• [Problem requirements]: After reading the listing below, copy it out exactly.
--- Source data Enclosed Below ---
1,6-anhydro-N-acetylmuramate degradation in Nitrosomonas communis

Class: Amino-sugar metabolism. Proteins placed by automatic annotation (unreviewed entries).

Member: anhydro-N-acetylmuramic acid kinase (EC 2.7.1.170). Genes: anmK (AAW31_16325, A0A0F7KJN7), anmK (SAMN05421863_10767, A0A1I4V556)
  1,6-anhydro-N-acetyl-beta-muramate + ATP + H2O = N-acetyl-D-muramate 6-phosphate + ADP + H(+) [RHEA:24952]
--- End of Enclosed Source data ---
• [Answer below]:
1,6-anhydro-N-acetylmuramate degradation in Nitrosomonas communis

Class: Amino-sugar metabolism. Proteins placed by automatic annotation (unreviewed entries).

Member: anhydro-N-acetylmuramic acid kinase (EC 2.7.1.170). Genes: anmK (AAW31_16325, A0A0F7KJN7), anmK (SAMN05421863_10767, A0A1I4V556)
  1,6-anhydro-N-acetyl-beta-muramate + ATP + H2O = N-acetyl-D-muramate 6-phosphate + ADP + H(+) [RHEA:24952]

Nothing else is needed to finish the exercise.